Tak. W tym celu powinien on udowodnić, że we właściwym czasie zarząd zgłosił wniosek o ogłoszenie upadłości spółki lub też wniosek o wszczęcie postępowania układowego. Uniknięcie odpowiedzialności umożliwi również udowodnienie, że niezgłoszenie wspomnianych wniosków nie nastąpiło z winy zarządu. Ten sam efekt osiąga się dzięki wykazaniu, że niezgłoszenie wniosków w odpowiednim czasie nie spowodowało szkody dla wierzycieli. Oprócz tego członek zarządu może wskazać na istnienie realnego majątku spółki, z którego wierzyciel jednak może się zaspokoić. Ma też możliwość zakwestionowania bezskuteczności egzekucji wobec spółki. Konkretna osoba może uniknąć odpowiedzialności własnym majątkiem, gdy udowodni, że obowiązek zgłoszenia wniosku o upadłość lub likwidację nie powstał w czasie, gdy była ona członkiem zarządu.
Zdarza się jednak, że członek zarządu nie jest w stanie udowodnić, iż podjął we właściwym czasie wymagane prawem działania i musi odpowiadać za zobowiązania spółki swoim osobistym majątkiem. Jak długo ponosi tę odpowiedzialność?
Do roszczeń wierzycieli spółki z o.o. przeciwko członkom jej zarządu mają zastosowanie przepisy o przedawnieniu roszczeń o naprawienie szkody wyrządzonej czynem niedozwolonym. Przepisy kodeksu cywilnego przewidują trzyletni termin przedawnienia liczony od dnia, w którym poszkodowany, czyli wierzyciel, dowiedział się o szkodzie i osobie obowiązanej do jej naprawienia, a także dziesięcioletni termin liczony od dnia wystąpienia szkody.
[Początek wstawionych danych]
Type V secretion system in Coraliomargarita akajimensis DSM 45221

Genome GCF_000025905.1 (Verrucomicrobiota); 3 of 4 orthologous groups present.

- FhaC, Two-partner (type Vb) secretion system  protein, HlyB/FhaC/ShlB/HecB family (COG2831): CAKA_RS10150 (WP_013043783.1, 671 aa)
- TamB, Autotransporter translocation and assembly protein TamB (COG2911): CAKA_RS14165 (WP_013044584.1, 1265 aa)
- Hia, Type Vc autotransporter adhesin, Ata/Hia family (COG5295): CAKA_RS03105 (WP_013042393.1, 1643 aa)
Not found in this genome: EstA (COG5571)
Type V secretion system in Blastomonas RAC04

Genome GCF_001713435.1 (Alphaproteobacteria); 3 of 4 orthologous groups present.

- FhaC, Two-partner (type Vb) secretion system  protein, HlyB/FhaC/ShlB/HecB family (COG2831): BSY18_RS12210 (WP_150126271.1, 582 aa), BSY18_RS17390 (WP_069051324.1, 587 aa), BSY18_RS21075 (WP_150126315.1, 219 aa), BSY18_RS21080 (WP_171900263.1, 337 aa)
- TamB, Autotransporter translocation and assembly protein TamB (COG2911): BSY18_RS07255 (WP_069050146.1, 1414 aa), BSY18_RS10155 (WP_069050530.1, 1399 aa)
- Hia, Type Vc autotransporter adhesin, Ata/Hia family (COG5295): BSY18_RS11825 (WP_083231440.1, 1513 aa)
Not found in this genome: EstA (COG5571)
Organism: Croceibacter atlanticus HTCC2559, genome GCF_000196315.1 (Bacteroidota); 1 of 4 orthologous groups of one pathway present.

- TamB, Autotransporter translocation and assembly protein TamB (COG2911): CA2559_RS03815 (WP_013186525.1, 1686 aa), CA2559_RS12955 (WP_238524714.1, 1463 aa)
Not found in this genome: FhaC (COG2831), Hia (COG5295), EstA (COG5571)

Pathway or system: Type V secretion system.
KBase model GCF_000194625.1: Transport, Inner Membrane
Organism: Archaeoglobus veneficus SNP6
7 reactions and 20 genes.
The model file names no subsystems; reactions are grouped by the subsystem or pathway that their identifiers have in BiGG, VMH, KEGG or MetaCyc.

1. Cob(1)alamin transport via ABC system, EC 3.6.3.33
   H2O [cytosol] + ATP [cytosol] + Cbl [extracellular space] => ADP [cytosol] + Phosphate [cytosol] + H+ [cytosol] + Cbl [cytosol]
   Genes: ARCVE_RS08205 and ARCVE_RS04965 and ARCVE_RS04975

2. nonpolar-amino-acid-transporting ATPase, EC 3.6.3.22
   H2O [cytosol] + ATP [cytosol] + L-Leucine [extracellular space] => ADP [cytosol] + Phosphate [cytosol] + H+ [cytosol] + L-Leucine [cytosol]
   Genes: (ARCVE_RS05005 and ARCVE_RS09645 and ARCVE_RS04025) or ARCVE_RS05000 or (ARCVE_RS04005 and ARCVE_RS04995 and ARCVE_RS09665) or (ARCVE_RS04980 and ARCVE_RS09650 and ARCVE_RS04020) or (ARCVE_RS04990 and ARCVE_RS09660 and ARCVE_RS04010) or ARCVE_RS04015

3. nonpolar-amino-acid-transporting ATPase, EC 3.6.3.22
   H2O [cytosol] + ATP [cytosol] + L-Isoleucine [extracellular space] => ADP [cytosol] + Phosphate [cytosol] + H+ [cytosol] + L-Isoleucine [cytosol]
   Genes: (ARCVE_RS05005 and ARCVE_RS09645 and ARCVE_RS04025) or ARCVE_RS05000 or (ARCVE_RS04005 and ARCVE_RS04995 and ARCVE_RS09665) or (ARCVE_RS04980 and ARCVE_RS09650 and ARCVE_RS04020) or (ARCVE_RS04990 and ARCVE_RS09660 and ARCVE_RS04010)

4. ATP phosphohydrolase (polar-amino-acid-importing), EC 3.6.3.21, 7.4.2.1
   H2O [cytosol] + ATP [cytosol] + L-Glutamine [extracellular space] => ADP [cytosol] + Phosphate [cytosol] + L-Glutamine [cytosol] + H+ [cytosol]
   Genes: ARCVE_RS04395 and ARCVE_RS04400 and ARCVE_RS04390

5. nonpolar-amino-acid-transporting ATPase, EC 3.6.3.22
   H2O [cytosol] + ATP [cytosol] + L-Valine [extracellular space] => ADP [cytosol] + Phosphate [cytosol] + H+ [cytosol] + L-Valine [cytosol]
   Genes: (ARCVE_RS05005 and ARCVE_RS09645 and ARCVE_RS04025) or ARCVE_RS05000 or (ARCVE_RS04005 and ARCVE_RS04995 and ARCVE_RS09665) or (ARCVE_RS04980 and ARCVE_RS09650 and ARCVE_RS04020) or (ARCVE_RS04990 and ARCVE_RS09660 and ARCVE_RS04010)

6. D-glucose transport via PEP:Pyr PTS
   D-Glucose [extracellular space] + Phosphoenolpyruvate [cytosol] => Pyruvate [cytosol] + D-glucose-6-phosphate [cytosol]

7. manganese transport in via proton symport, EC 2.A.55.-.-
   Mn2+ [extracellular space] + H+ [extracellular space] => Mn2+ [cytosol] + H+ [cytosol]

Genes: ARCVE_RS08205, ARCVE_RS04965, ARCVE_RS04975, ARCVE_RS05005, ARCVE_RS09645, ARCVE_RS04025, ARCVE_RS05000, ARCVE_RS04005, ARCVE_RS04995, ARCVE_RS09665, ARCVE_RS04980, ARCVE_RS09650, ARCVE_RS04020, ARCVE_RS04990, ARCVE_RS09660, ARCVE_RS04010, ARCVE_RS04015, ARCVE_RS04395, ARCVE_RS04400, ARCVE_RS04390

W praktyce gospodarczej zazwyczaj termin przedawnienia liczy się od dnia wydania postanowienia komornika sądowego o umorzeniu postępowania egzekucyjnego, gdyż jest to warunek wystąpienia odpowiedzialności członka zarządu za długi spółki.
Niezgłoszenie przez członków zarządu spółki z o.o. we właściwym czasie wniosku o ogłoszenie jej upadłości lub o postępowanie układowe może również stanowić przestępstwo.
Tak. Wynika to z art. 585 k.s.h. Jeżeli konkretna szkoda poniesiona przez wierzyciela byłaby konsekwencją zawinionego niezgłoszenia w terminie wniosku o upadłość, a tego rodzaju zaniechanie wyczerpywałoby znamiona przestępstwa określonego we wspomnianym przepisie kodeksu spółek handlowych, to wtedy przedawnienie roszczeń wierzyciela dochodzonych od członków zarządu następuje z upływem aż 20 lat od dnia popełnienia przestępstwa – bez względu na to kiedy poszkodowany dowiedział się o szkodzie, a także o osobie obowiązanej do jej naprawienia. Takie stanowisko potwierdzone jest w orzecznictwie Sądu Najwyższego (m.in. tak uznał SN w wyroku z 24 lipca 2014 r. (sygn. akt II CSK 582/2013). Warto wskazać jeszcze na wyrok Sądu Najwyższego z 9 kwietnia 2015 r. (sygn. akt V CSK 441/14). Stwierdzono w nim, że sąd powszechny w postępowaniu cywilnym jest uprawniony do samodzielnej oceny, czy zachowanie członka zarządu stanowiło przestępstwo z art. 586 k.s.h. Dopiero na tej podstawie sąd uznaje, czy nastąpiło przedawnienie roszczeń w czasie przewidzianym w unormowaniach kodeksu cywilnego, czyli trzech lat.
Czy istnieją okoliczności, które wykluczają uznanie niezgłoszenia wniosku o ogłoszenie upadłości bądź wszczęcie postępowania układowego w terminie za przestępstwo?
Co do zasady, do popełnienia przestępstwa z art. 586 k.s.h. nie dojdzie, jeżeli ustawowy termin 14 dni zostanie przekroczony wskutek nieprawidłowego sporządzenia lub opłacenia wniosku o ogłoszenie upadłości. W takiej sytuacji doszłoby do naruszenia przepisów z winy nieumyślnej (niedbalstwa), która nie jest objęta znamionami omawianego przestępstwa.